Do it. No idea why it is so complicated. APR and APRUTIL was greatly

>      Worse, apr buildconf uses the same names to do something almost
>      but not quite the same as httpd buildconf.  Likewise for apr-util.

Fix httpd at a minimum. Slight differences from that point can be dealt with
if they're important.

>   3) libtool again.  If a platform does not have libtool, why do we
>      insist on using it?  Why can't we just define the appropriate
>      symbols to be empty strings and let the code be built as
>      static libraries?  Personally, I never need shared libraries
>      (they are nothing but a performance loss for anything but
>      binary builds and large ISPs that have customer-specific modules).
>      I'd like to be able to say
>          ./buildconf --disable-libtool
>      and have it all work out.  Am I dreaming?

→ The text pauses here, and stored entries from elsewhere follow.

SRR9274702.asm1 (Gibbons-Lab/2021_microbiome_course_data): Methylglyoxal Metabolism
Organism: an organism or community that the file does not name
4 reactions and 8 genes.
The model file names no subsystems; reactions are grouped by the subsystem or pathway that their identifiers have in BiGG, VMH, KEGG or MetaCyc.

reaction | equation | compartment | EC | gene rule | PMID
MGSA: Methylglyoxal synthase | Dihydroxyacetone phosphate => Methylglyoxal + Phosphate | cytosol | 4.2.3.3 | k141_47_101 or spontaneous | -
ALR2: Aldose reductase (methylglyoxal) | H+ + Methylglyoxal + NADPH => Acetol cytosol + NADP+ | cytosol | 1.1.1.- | k141_21_45 or k141_53_43 or k141_63_5 or k141_69_55 or k141_69_57 or k141_70_4 | -
LALDO2x: D-Lactaldehyde:NAD+ 1-oxidoreductase | H+ + Methylglyoxal + NADH => D-Lactaldehyde + NAD+ | cytosol | 1.1.1.78, 1.1.1.79 | k141_21_45 or k141_53_43 | -
LCARR: Lacaldehyde reductase (R-propane-1,2-diol forming) | H+ + D-Lactaldehyde + NADH <=> (R)-Propane-1,2-diol + NAD+ | cytosol | 1.1.1.77 | k141_21_45 or k141_47_63 | -

Genes: k141_21_45, k141_53_43, k141_63_5, k141_69_55, k141_69_57, k141_70_4, k141_47_63, k141_47_101
226. trehalose 6-phosphate:phosphate b-D-glucosyltransferase, EC 2.4.1.216
   Phosphate + Trehalose 6-phosphate <-> D-glucose-6-phosphate + beta-D-Glucose 1-phosphate  (cytosol)
   Genes: 1590_._620_._peg_._2578

227. 6-phospho-beta-glucosidase
   H2O + Salicin-6P -> D-glucose-6-phosphate + Saligenin  (cytosol)
   Genes: 1590_._620_._peg_._1559 or 1590_._620_._peg_._196 or 1590_._620_._peg_._197 or 1590_._620_._peg_._2377 or 1590_._620_._peg_._3206 or 1590_._620_._peg_._794 or 1590_._620_._peg_._795 or 1590_._620_._peg_._807 or 1590_._620_._peg_._919

228. citrate oxaloacetate-lyase (forming acetate from the pro-S carboxymethyl group of citrate), EC 4.1.3.6
   Citrate <-> Acetate + Oxaloacetate  (cytosol)
   Genes: 1590_._620_._peg_._2720 or 1590_._620_._peg_._2721 or 1590_._620_._peg_._2719

229. ATP:erythritol 4-phosphotransferase, EC 2.7.1.27
   ATP + Phycite <-> ADP + D-Erythritol 4-phosphate  (cytosol)
   Genes: 1590_._620_._peg_._533 or 1590_._620_._peg_._869

230. 3-Oxooctodecanoyl-ACP:malonyl-[acyl-carrier-protein] C-acyltransferase (decarboxylating), EC 2.3.1.0
   hexadecanoyl-acp + Malonyl-acyl-carrierprotein- -> CO2 + ACP + 3-Oxooctodecanoyl-ACP  (cytosol)
   Genes: (1590_._620_._peg_._1438 or 1590_._620_._peg_._2123) and 1590_._620_._peg_._1442

231. rxn04132
   H2O + 5-Hydroxyisourate -> CO2 + H+ + (R)-Allantoin  (cytosol)

232. L-Lactate dehydrogenase (menaquinone), EC 1.1.2.3
   L-Lactate + Menaquinone 8 -> Pyruvate + Menaquinol 8  (cytosol)
   Genes: 1590_._620_._peg_._140 or 1590_._620_._peg_._1404 or 1590_._620_._peg_._2714 or 1590_._620_._peg_._300 or 1590_._620_._peg_._993

233. anteisopentadecanoyl-lipoteichoic acid synthesis (n=24), unlinked, D-alanine substituted
   24 ATP + 24 D-Alanine + Anteisopentadecanoyllipoteichoic acid (n=24), linked, unsubstituted -> 24 PPi + 24 AMP + 47 H+ + Anteisopentadecanoyllipoteichoic acid (n=24), linked, D-alanine substituted  (cytosol)
   Genes: 1590_._620_._peg_._2850

234. Se-Adenosylselenohomocysteine hydrolase, EC 3.3.1.1
   H2O + Se-Adenosylselenohomocysteine <-> Adenosine + Selenohomocysteine  (cytosol)
   Genes: 1590_._620_._peg_._1428

235. L-Serine hydro-lyase (adding homocysteine), EC 4.2.1.22
   L-Serine + Selenohomocysteine <-> H2O + Selenocystathionine  (cytosol)
   Genes: 1590_._620_._peg_._654

236. ATP:protein-L-histidine N(pi)-phosphotransferase, EC 2.7.13.1
   ATP + Protein histidine <-> ADP + H+ + Protein N-pros-phosphohistidine  (cytosol)
   Genes: 1590_._620_._peg_._1150 or 1590_._620_._peg_._339 or 1590_._620_._peg_._687

237. isotetradecanoyl-lipoteichoic acid synthesis (n=24), linked, glucose substituted, EC 2.4.1.52
   24 UDP-glucose + Isotetradecanoyllipoteichoic acid (n=24), linked, unsubstituted <-> 24 UDP + Isotetradecanoyllipoteichoic acid (n=24), linked, glucose substituted  (cytosol)
   Genes: 1590_._620_._peg_._2052 or 1590_._620_._peg_._2053 or 1590_._620_._peg_._2054 or 1590_._620_._peg_._3146

238. CDP-diacylglycerol synthetase (n-C18:1), EC 2.7.7.41
   CTP + 1,2-dioctadec-11-enoyl-sn-glycerol 3-phosphate <-> PPi + H+ + CDP-1,2-dioctadec-11-enoylglycerol  (cytosol)
   Genes: 1590_._620_._peg_._2820

239. rxn06750, EC 2.4.99.8
   CMP-N-acetylneuraminate + GM2 <-> CMP + H+ + GD2  (cytosol)
   Genes: 1590_._620_._peg_._1941

240. CDP-diacylglycerol synthetase (n-C16:0), EC 2.7.7.41
   CTP + 1,2-dihexadecanoyl-sn-glycerol 3-phosphate <-> PPi + H+ + CDP-1,2-dihexadecanoylglycerol  (cytosol)
   Genes: 1590_._620_._peg_._2820

241. PPTT, EC 2.5.1.-, 2.5.1.33
   Isopentenyldiphosphate + pendp -> PPi + H+ + all-trans-Hexaprenyl diphosphate  (cytosol)
   Genes: (1590_._620_._peg_._1542 or 1590_._620_._peg_._258) or 1590_._620_._peg_._1543

242. trans-hexaprenyltranstransferase, EC 2.5.1.-, 2.5.1.30
   Isopentenyldiphosphate + all-trans-Hexaprenyl diphosphate -> PPi + H+ + all-trans-Heptaprenyl diphosphate  (cytosol)
   Genes: (1590_._620_._peg_._1542 or 1590_._620_._peg_._258) and 1590_._620_._peg_._1543

243. rxn12008, EC 2.5.1.-
   Isopentenyldiphosphate + all-trans-Heptaprenyl diphosphate -> PPi + H+ + Farnesylfarnesylgeraniol  (cytosol)

244. 4-methyl-trans-pent-2-enoyl-ACP:NAD+ oxidoreductase (A-specific), EC 1.3.1.0
   NADH + H+ + 4-methyl-trans-pent-2-enoyl-ACP -> NAD + 4-methyl-pentanoyl-ACP  (cytosol)
   Genes: 1590_._620_._peg_._1448

245. 4-methyl-pentanoyl-ACP:malonyl-[acyl-carrier-protein] C-acyltransferase (decarboxylating), EC 2.3.1.0
   Malonyl-acyl-carrierprotein- + 4-methyl-pentanoyl-ACP -> CO2 + ACP + 6-methyl-3-oxo-heptanoyl-ACP  (cytosol)
   Genes: (1590_._620_._peg_._1438 or 1590_._620_._peg_._2123) and 1590_._620_._peg_._1442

It would probably be a bit difficult to arrange, but I bet it could be done.
Use some kind of shell script and set LIBTOOL to it if the real libtool is
disabled. More work than it buys you, I bet.

And note that a platform always has libtool. When we roll, an "ltconfig.sh"
is built (a shell script) and shipped. That bugger creates libtool.

APRUTIL and now APR is the most recent "from scratch" stuff, and (IMO) is
clean and suits our needs. They have a little ways to go, but they're much
more transparent than httpd. APR was a bit "old", but I migrated the APRUTIL
stuff over to it.

I'll also "second" people's point about Apache's configure: it is probably
doing too much, and most can be handled by APR. As a case in point:
APRUTIL's configure is simple, since it is purely based on APR. Yes, Apache
is implicitly a million times more complex than APRUTIL, but I do know that
its configure process can be incredibly simpler.

[ one thing that bugs me to no end is that we define macros with the AC_
  prefix. I see a macro, look it up in the autoconf docs, can't find it,
  then discover we wrote it. blarg. httpd also redoes the threading checks,
  rather than using information gleaned APRVARS. blah blah. lots of mess. ]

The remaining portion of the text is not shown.